Other genes on the map
ERDMAN_0842: hypothetical protein [K01822; EC 5.3.3.1]
atpB (ERDMAN_1457): F0F1 ATP synthase subunit A [K02108]
atpF (ERDMAN_1459): F0F1 ATP synthase subunit B [K02109]
atpH (ERDMAN_1460): F0F1 ATP synthase subunit delta [K02109, K02113]
atpE (ERDMAN_1458): F0F1 ATP synthase subunit C [K02110]
atpA (ERDMAN_1461): F0F1 ATP synthase subunit alpha [K02111; EC 7.1.2.2, 7.2.2.1]
atpD (ERDMAN_1463): F0F1 ATP synthase subunit beta [K02112; EC 7.1.2.2, 7.2.2.1]
atpC (ERDMAN_1464): F0F1 ATP synthase subunit epsilon [K02114]
atpG (ERDMAN_1462): F0F1 ATP synthase subunit gamma [K02115]
ctaD (ERDMAN_3330): cytochrome C oxidase polypeptide I [K02274; EC 7.1.1.9]
ctaC (ERDMAN_2418): transmembrane cytochrome C oxidase subunit II [K02275; EC 7.1.1.9]
ctaE (ERDMAN_2411): cytochrome C oxidase subunit III [K02276; EC 7.1.1.9]
pbpB (ERDMAN_2382): penicillin-binding membrane protein [K03587; EC 3.4.16.4]
ndhA (ERDMAN_0432): membrane NADH dehydrogenase [K03885; EC 1.6.5.9]
ERDMAN_2002: dehydrogenase [K03885; EC 1.6.5.9]
ndh (ERDMAN_2043): NADH dehydrogenase [K03885; EC 1.6.5.9]
qcrC (ERDMAN_2412): ubiquinol-cytochrome C reductase C subunit [K03889; EC 7.1.1.8]
qcrA (ERDMAN_2413): Rieske iron-sulfur protein [K03890; EC 7.1.1.8]
qcrB (ERDMAN_2414): ubiquinol-cytochrome C reductase B subunit [K03891; EC 7.1.1.8]
pbpA (ERDMAN_0021): penicillin-binding protein [K05364]
dacB2 (ERDMAN_3192): D-alanyl-D-alanine carboxypeptidase [K07258; EC 3.4.16.4]
dacB1 (ERDMAN_3647): penicillin-binding protein [K07258; EC 3.4.16.4]
ERDMAN_3971: hypothetical protein [K07259; EC 3.4.16.4, 3.4.21.-]
ERDMAN_4158: transmembrane protein [K13686; EC 2.4.2.46]
ERDMAN_4171: transmembrane protein [K13687; EC 2.4.2.-]
ERDMAN_1798: transmembrane protein [K14340; EC 2.4.1.-]
ERDMAN_3626: acid phosphatase [K21302; EC 3.1.3.64]
ERDMAN_3542: linoleoyl-CoA desaturase [K22769; EC 1.14.19.-]
ERDMAN_3543: oxidoreductase [K22770]
ERDMAN_2417: integral membrane protein [K27109; EC 7.1.1.9]

Modules complete in this genome
Valine/isoleucine biosynthesis, pyruvate => valine / 2-oxobutanoate => isoleucine (M00019)
Serine biosynthesis, glycerate-3P => serine (M00020)
Cysteine biosynthesis, serine => cysteine (M00021)
GABA (gamma-Aminobutyrate) shunt (M00027)
Fumarate reductase, prokaryotes (M00150)
C10-C20 isoprenoid biosynthesis, bacteria (M00364)
C10-C20 isoprenoid biosynthesis, archaea (M00365)
Histidine biosynthesis, PRPP => histidine (M00026)
Ornithine biosynthesis, glutamate => ornithine (M00028)
De novo purine biosynthesis, PRPP + glutamine => IMP (M00048)
Adenine ribonucleotide biosynthesis, IMP => ADP,ATP (M00049)
Guanine ribonucleotide biosynthesis, IMP => GDP,GTP (M00050)
Pyrimidine ribonucleotide biosynthesis, UMP => UDP/UTP,CDP/CTP (M00052)
Deoxyribonucleotide biosynthesis, ADP/GDP/CDP/UDP => dATP/dGTP/dCTP/dUTP (M00053)
beta-Oxidation, acyl-CoA synthesis (M00086)
NADH:quinone oxidoreductase, prokaryotes (M00144)
Succinate dehydrogenase, prokaryotes (M00149)
Citrate cycle, first carbon oxidation, oxaloacetate => 2-oxoglutarate (M00010)
Citrate cycle, second carbon oxidation, 2-oxoglutarate => oxaloacetate (M00011)
Glyoxylate cycle (M00012)
Glycolysis, core module involving three-carbon compounds (M00002)
Gluconeogenesis, oxaloacetate => fructose-6P (M00003)
Pentose phosphate pathway (Pentose phosphate cycle) (M00004)
PRPP biosynthesis, ribose-5P => PRPP (M00005)
Pentose phosphate pathway, oxidative phase, glucose-6P => ribulose-5P (M00006)
Glycolysis (Embden-Meyerhof pathway), glucose => pyruvate (M00001)
NAD biosynthesis, aspartate => quinolinate => NAD (M00115)
Pantothenate biosynthesis, valine/L-aspartate => pantothenate (M00119)
Pentose phosphate pathway, non-oxidative phase, fructose-6P => ribose-5P (M00007)
Citrate cycle (TCA cycle, Krebs cycle) (M00009)
Proline biosynthesis, glutamate => proline (M00015)
Lysine biosynthesis, succinyl-DAP pathway, aspartate => lysine (M00016)
Methionine biosynthesis, aspartate => homoserine => methionine (M00017)
Threonine biosynthesis, aspartate => homoserine => threonine (M00018)
Coenzyme A biosynthesis, pantothenate => CoA (M00120)
Cobalamin biosynthesis, cobyrinate a,c-diamide => cobalamin (M00122)
Biotin biosynthesis, pimeloyl-ACP/CoA => biotin (M00123)
C5 isoprenoid biosynthesis, non-mevalonate pathway (M00096)
Acylglycerol degradation (M00098)
Propanoyl-CoA metabolism, propanoyl-CoA => succinyl-CoA (M00741)
Assimilatory sulfate reduction, sulfate => H2S (M00176)
Cytochrome bc1 complex respiratory unit (M00151)
Cytochrome c oxidase, prokaryotes (M00155)
UDP-Glc biosynthesis, Glc => UDP-Glc (M00549)
Glycine cleavage system (M00621)
UDP-Gal biosynthesis, Gal => UDP-Gal (M00554)
Dissimilatory nitrate reduction, nitrate => ammonia (M00530)
Isoleucine biosynthesis, threonine => 2-oxobutanoate => isoleucine (M00570)
F-type ATPase, prokaryotes and chloroplasts (M00157)
Phosphate acetyltransferase-acetate kinase pathway, acetyl-CoA => acetate (M00579)
Leucine biosynthesis, 2-oxoisovalerate => 2-oxoisocaproate (M00432)
Fatty acid biosynthesis, initiation (M00082)
Fatty acid biosynthesis, elongation (M00083)
Pyruvate oxidation, pyruvate => acetyl-CoA (M00307)
beta-Oxidation (M00087)
Phosphatidylethanolamine (PE) biosynthesis, PA => PS => PE (M00093)
Arginine biosynthesis, ornithine => arginine (M00844)
Siroheme biosynthesis, glutamyl-tRNA => siroheme (M00846)
dTDP-L-Rha biosynthesis, Glc-1P => dTDP-L-Rha (M00793)
Glycogen biosynthesis, glucose-1P => glycogen/starch (M00854)
Lipoic acid biosynthesis, plants and bacteria, octanoyl-ACP => dihydrolipoyl-E2/H (M00881)
Pyrimidine deoxyribonucleotide biosynthesis, UDP => dTTP (M00938)
Proline degradation, proline => glutamate (M00970)
Proline metabolism (M00972)
Heme biosynthesis, bacteria, glutamyl-tRNA => coproporphyrin III => heme (M00926)
UDP-GlcNAc biosynthesis, prokaryotes, Fru-6P => UDP-GlcNAc (M00909)
Pyridoxal phosphate biosynthesis, R5P + glyceraldehyde-3P + glutamine => pyridoxal-P (M00916)
UDP-MurNAc biosynthesis, Fru-6P => UDP-MurNAc (M00995)
GDP-L-Fuc biosynthesis, GDP-Man => GDP-L-Fuc (M01016)
Ergothioneine biosynthesis, bacteria, histidine => ergothioneine (M01062)
Ornithine-ammonia cycle (M00978)
Galactofuranan biosynthesis, decaprenyl phosphate + UDP-GlcNAc (+ dTDP-Rha/UDP-Galf) => GL-5 (M00888)
Mycolic acid biosynthesis, meromycolic acid + alpha-carboxyacyl-CoA + trehalose => TMM => TDM/mAGP/GMM (M00887)
UDP-Galf biosynthesis, UDP-Glc => UDP-Galf (M01004)
Methylcitrate cycle (M00982)
GDP-Man biosynthesis, Fru-6P => GDP-Man (M01000)
GDP-D-Rha biosynthesis, GDP-Man => GDP-D-Rha (M01018)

-----

Try it - Which lines in the data above contain "isoprenoid"? Show each one.

Answer section -
C10-C20 isoprenoid biosynthesis, bacteria (M00364)
C10-C20 isoprenoid biosynthesis, archaea (M00365)
C5 isoprenoid biosynthesis, non-mevalonate pathway (M00096)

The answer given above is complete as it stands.